I'm getting ready to leave for my trip to southern California. It's already Saturday evening and we are leaving bright and early on Tuesday morning.

The first thing on our check list is to finish building the rat cage. Yes, Breezy and I, who have no building/tool experience what so ever, decided to build a rat cage. I hunted around for one on Craigslist for awhile but nothing great was available and new rat cages are usually around eighty dollars. Breezy kept saying, "Lets build a cage. Let's build one!" and I continued to ignore her until I realized that maybe, it wasn't a bad idea.

After deciding to go through with the project, our first resolution was that we absolutely were not going to ask for help, at all. (At least until we screwed it up so badly that begging for some male TLC was the only option left). That left us with the task of navigating Home Depot solo.



We found many sharp and shiny objects along the shelves at the store and maybe attracted more than a few funny looks from shoppers who actually had some concept of what they were doing but eventually a worker pointed us in the right direction. We bought two rolls of hardware cloth and have been in the process of creating the perfect cage.
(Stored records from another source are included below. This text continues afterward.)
L-ornithine biosynthesis II
- L-glutamate + ATP -> gamma-L-glutamyl 5-phosphate + ADP in the CCO-CYTOSOL. ATP:L-glutamate 5-phosphotransferase (EC 2.7.2.11), encoded by MCA2249.
- gamma-L-glutamyl 5-phosphate + NADPH + H+ -> L-glutamate-5-semialdehyde + phosphate + NADP+ in the CCO-CYTOSOL. L-Glutamate-5-semialdehyde:NADP+ 5-oxidoreductase (phosphorylationg) (EC 1.2.1.41), encoded by MCA1880.

L-threonine degradation I
- propanoate + ATP -> propanoyl phosphate + ADP in the CCO-CYTOSOL. ATP:acetate phosphotransferase (EC 2.7.2.1, 2.7.2.14, 2.7.2.15, 2.7.2.7), encoded by MCA1589.

L-arginine degradation VI (arginase 2 pathway)
- H+ + H2O + (S)-1-pyrroline-5-carboxylate <-> L-glutamate-5-semialdehyde in the CCO-CYTOSOL. L-glutamate 5-semialdehyde dehydratase (spontaneous), no gene assigned.
- L-ornithine + 2-oxoglutarate -> L-glutamate + L-glutamate-5-semialdehyde in the CCO-CYTOSOL. L-Ornithine:2-oxo-acid aminotransferase (EC 2.6.1.13), encoded by MCA0809.

Methionine Metabolism
- S-adenosyl-L-homocysteine + a DNA 5-methylcytosine + H+ -> S-adenosyl-L-methionine + DNA-Cytosines in the CCO-CYTOSOL. DNA (cytosine-5-)-methyltransferase (EC 2.1.1.37), encoded by MCA1616.
- 5-methyltetrahydrofolate(2-) + L-homocysteine -> H+ + L-methionine + 5,6,7,8-tetrahydrofolate in the CCO-CYTOSOL. Methionine synthase (EC 2.1.1.13), encoded by MCA1545 or MCA2260.

spermidine biosynthesis II
- carboxyspermidine + H+ -> spermidine + CO2 in the CCO-CYTOSOL. carboxyspermidine carboxy-lyase (spermidine-forming) (EC 4.1.1.96), encoded by MCA2593.

ethanol degradation I
- ethanol + NAD+ -> acetaldehyde + NADH + H+ in the CCO-CYTOSOL. Ethanol:NAD+ oxidoreductase (EC 1.1.1.1), encoded by MCA0782 or MCA0779 or MCA0299 or MCA0775.

L-asparagine degradation III (mammalian)
- L-aspartate + 2-oxoglutarate <-> oxaloacetate + L-glutamate in the CCO-CYTOSOL. L-Aspartate:2-oxoglutarate aminotransferase (EC 2.6.1.1), encoded by MCA2202.

Transport, extracellular
- CO2 [CCO-CYTOSOL] <-> CO2 [CCO-EXTRACELLULAR]. CO2 transporter via diffusion, no gene assigned.
- carbon monoxide [CCO-CYTOSOL] <-> carbon monoxide [CCO-EXTRACELLULAR]. CO transporter via diffusion, no gene assigned.

pyrimidine nucleobases salvage II
- cytosine + H2O + H+ -> uracil + ammonium in the CCO-CYTOSOL. Cytosine aminohydrolase (EC 3.5.4.1), encoded by MCA1307.

D-Alanine metabolism
- D-alanine + 2-oxoglutarate <-> pyruvate + D-glutamate in the CCO-CYTOSOL. D-Alanine:2-oxoglutarate aminotransferase (EC 2.6.1.21), encoded by MCA0106.
NAD metabolism in Helicobacter pylori Hp M3
Subsystem of AGORA2 Helicobacter pylori Hp M3, a genome-scale metabolic model of Helicobacter pylori Hp M3, version 2.01. It holds 15 reactions and 12 genes.
Reactions are grouped by the subsystem they have in other AGORA2 strains.

1. L-aspartate oxidase (ASPO5), EC 1.4.3.16
   L-aspartate + Fumarate => H+ + Iminoaspartate + Succinate  (cytoplasm)

2. quinolinate synthase (QULNS), EC 4.1.99.-
   Dihydroxyacetone phosphate + Iminoaspartate => 2 H2O + phosphate + quinolinate(2-)  (cytoplasm)
   Genes: 992119.3.1603.peg

3. Nicotinate-Nucleotide Diphosphorylase (Carboxylating) (NNDPR), EC 2.4.2.19
   2 H+ + 5-Phospho-alpha-D-ribose 1-diphosphate + quinolinate(2-) => CO2 + Nicotinate D-ribonucleotide + Diphosphate  (cytoplasm)
   Genes: 992119.3.1602.peg

4. Nicotinate-Nucleotide Adenylyltransferase (NNATr), EC 2.7.7.1, 2.7.7.18
   ATP + H+ + Nicotinate D-ribonucleotide => Deamino-NAD+ + Diphosphate  (cytoplasm)
   Genes: 992119.3.1565.peg

5. NAD synthase (nh3) (NADS1), EC 6.3.1.5, 6.3.5.1
   ATP + Deamino-NAD+ + Ammonium => AMP + H+ + NAD+ + Diphosphate  (cytoplasm)
   Genes: 992119.3.530.peg

6. Deamino-NAD+ Nucleotidohydrolase (r0584), EC 3.6.1.9
   Deamino-NAD+ + H2O <=> AMP + 2 H+ + Nicotinate D-ribonucleotide  (cytoplasm)
   Genes: WP_000708897.1

7. Nicotinate-nucleotide dimethylbenzimidazole phosphoribosyltransferase (NNDMBRT), EC 2.4.2.21
   5,6-Dimethylbenzimidazole + Nicotinate D-ribonucleotide => N1-(5-Phospho-alpha-D-ribosyl)-5,6-dimethylbenzimidazole + H+ + Nicotinate  (cytoplasm)

8. NAPRTase (NAPRT), EC 2.4.2.11
   H+ + Nicotinate + 5-Phospho-alpha-D-ribose 1-diphosphate => Nicotinate D-ribonucleotide + Diphosphate  (cytoplasm)
   Genes: WP_000559397.1

9. nucleotide phosphatase (NP1_r), EC 2.4.2.1
   H+ + Nicotinate + alpha-D-Ribose 1-phosphate <=> Nicotinate D-ribonucleoside + phosphate  (cytoplasm)
   Genes: AYS18_RS06685 or WP_000187718.1 or WP_000725468.1

10. NAD diphosphatase (NADDP), EC 3.6.1.22, 3.6.1.9
   H2O + NAD+ => AMP + 2 H+ + NMN  (cytoplasm)
   Genes: WP_000708897.1

11. nicotinamide-nucleotide adenylyltransferase (NMNAT), EC 2.7.7.1, 2.7.7.18
   ATP + H+ + NMN => NAD+ + Diphosphate  (cytoplasm)
   Genes: AYS18_RS07515

12. NMN phosphatase (NMNPH), EC 3.1.3.2
   ADP + H+ + NMN => ATP + N-Ribosylnicotinamide  (cytoplasm)
   Genes: AYS18_RS02645

13. Purine-Nucleoside Phosphorylase (PNP), EC 2.4.2.-, 2.4.2.1
   phosphate + N-Ribosylnicotinamide <=> H+ + Nicotinamide + alpha-D-Ribose 1-phosphate  (cytoplasm)
   Genes: AYS18_RS06685 or WP_000187718.1 or WP_000725468.1

14. NAD Kinase (NADK), EC 2.7.1.23
   ATP + NAD+ => ADP + H+ + NADP+  (cytoplasm)
   Genes: AYS18_RS00560

15. NAD kinase (dTTP) (NADK2), EC 2.7.1.23
   dTTP + NAD+ => dTDP + H+ + NADP+  (cytoplasm)
   Genes: AYS18_RS00560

However, we need the cage to be finished before we leave.

Second task is cleaning our room so Breezy's dad doesn't have fun rummaging through the clutter. (In my defense, my side of the room is mostly clean.)


Third is to do laundry and pack.

Forth involves getting my car ready. The valve cover gasket needs to be fixed, or something like that. Garrett is going to help me, or rather I'm going to help him. Afterward apparently we are going for a 2 or 3 hour drive to make sure the thing actually works, A-okay, or something like that.

Busy, busy, busy and not very much time left.